If you are growing tomatoes, you are eating lots of them fresh and in many different dishes. At our house, we grow about 20 plants, so we end up canning some, freezing salsa, and of course cooking with them. Right now they are lined up in the kitchen on every available cookie sheet ripening until they turn deep red or the yellow ones turn orange. Then they are eaten or preserved at peak flavor.
Nancy’s Salsa
Salsa if made with little or no salt, and excellent tomatoes is one of the healthiest flavorings you can eat. Former Harris County Extension agent Bill Adams invented a wonderful raw salsa made by processing fresh tomatoes, a lime, garlic cloves, ½ supersweet onion, Creole salt, pepper, cilantro leaves, and jalapenos/ serranos. Nancy Edwards modified this to use what we grow: 12 oz. of cherry tomatoes. 2 handfuls of bought fresh cilantro (or winter frozen cilantro), 1 Tbsp. Metechi or Burgundy garlic, 2 chile pequin, and juice of two fresh calimondins.
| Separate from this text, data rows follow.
Rex regulon
Eubacterium rectale ATCC 33656, RegPrecise 3

Biological process: Energy metabolism
Effector: NADH
Regulator family: Rex
Regulator locus tag: EUBREC_1967
Regulog: Rex - Clostridia-3
Regulator type: Transcription factor
Regulation mode: repressor
Size: 12 genes in 10 operons
Method: comparative genomics reconstruction; positions are relative to the first gene's start codon

Regulated operons:
- crt. Site: TTGACAAAAATTTGTCAA at -91 (score 4.8). Genes: crt (EUBREC_1017): 3-hydroxybutyryl-CoA dehydratase (EC 4.2.1.55).
- cat2. Site: TTGTTATTTTTTTAACGT at -60 (score 5.2). Genes: cat2 (EUBREC_3075): 4-hydroxybutyrate:acetyl-CoA CoA transferase (EC 2.3.1.-).
- pfkA. Site: ATGATAATTTTTTAACAT at -18 (score 5.3). Genes: pfkA (EUBREC_1058): 6-phosphofructokinase (EC 2.7.1.11).
- EUBREC_0733. Sites: TTGACAAATTATTAACAA at -111 (score 5.3); TTGTTAAAAAATTAACAG at -54 (score 5.4). Genes: EUBREC_0733: 3-ketoacyl-CoA thiolase (EC 2.3.1.16).
- aroE-kefA-aroD. Site: TTGTTAAGTTTTTAACGA at -98 (score 5). Genes: aroE (EUBREC_2843): Shikimate/quinate 5-dehydrogenase I beta (EC 1.1.1.282); kefA (EUBREC_2842): potassium efflux system KefA; aroD (EUBREC_2841): 3-dehydroquinate dehydratase I (EC 4.2.1.10).
- phf1. Site: TTGTGAAAAAAATAACAA at -219 (score 5.3). Genes: phf1 (EUBREC_2390): [Fe] hydrogenase (EC 1.12.7.2).
- rex. Site: ATGTTAAATTCTTAACAC at -225 (score 4.8). Genes: rex (EUBREC_1967): Redox-sensitive transcriptional regulator (AT-rich DNA-binding protein).
- fba. Site: GTGTTAAAAATTTAACTT at -78 (score 5). Genes: fba (EUBREC_0700): Fructose-bisphosphate aldolase class II (EC 4.1.2.13).
- pckA. Site: TTGATTTTTTTTTAACAA at -82 (score 5.1). Genes: pckA (EUBREC_2002): Phosphoenolpyruvate carboxykinase [ATP] (EC 4.1.1.49).
- gap. Site: TAGTGAAAATTTTAACAA at -78 (score 5.2). Genes: gap (EUBREC_1522): NAD-dependent glyceraldehyde-3-phosphate dehydrogenase (EC 1.2.1.12).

However you make your salsa, consider freezing enough until the next tomato season.
Time for Fall Tomatoes
Oddly enough, June is not only tomato harvesting time, but also tomato planting
time! Tomato seeds planted now will make plants big enough to transplant
in late July or early August, and these will be in flower when the temperatures
cool in late September.
Either buy, if you can, good transplants in late July or plant seeds now.
These can be in large pots in light shade or even right in the bed where
they will grow. Whether you plant seeds directly in the garden or in pots
and later transplant, your biggest problem will be the tomato’s dislike
of our summer heat and the possibility they will die if not watered. Give
them a little shade until the temperatures drop into the eighties in the
daytime. And if you are going to be away a lot this summer, wait until next
spring or get some help.
For general instructions for growing tomatoes, don't miss the article Ten
Tips for Growing Top Tomatoes, also on this website.
Which Varieties To Grow?
The biggest problem with growing tomatoes in our area has to do with pollination.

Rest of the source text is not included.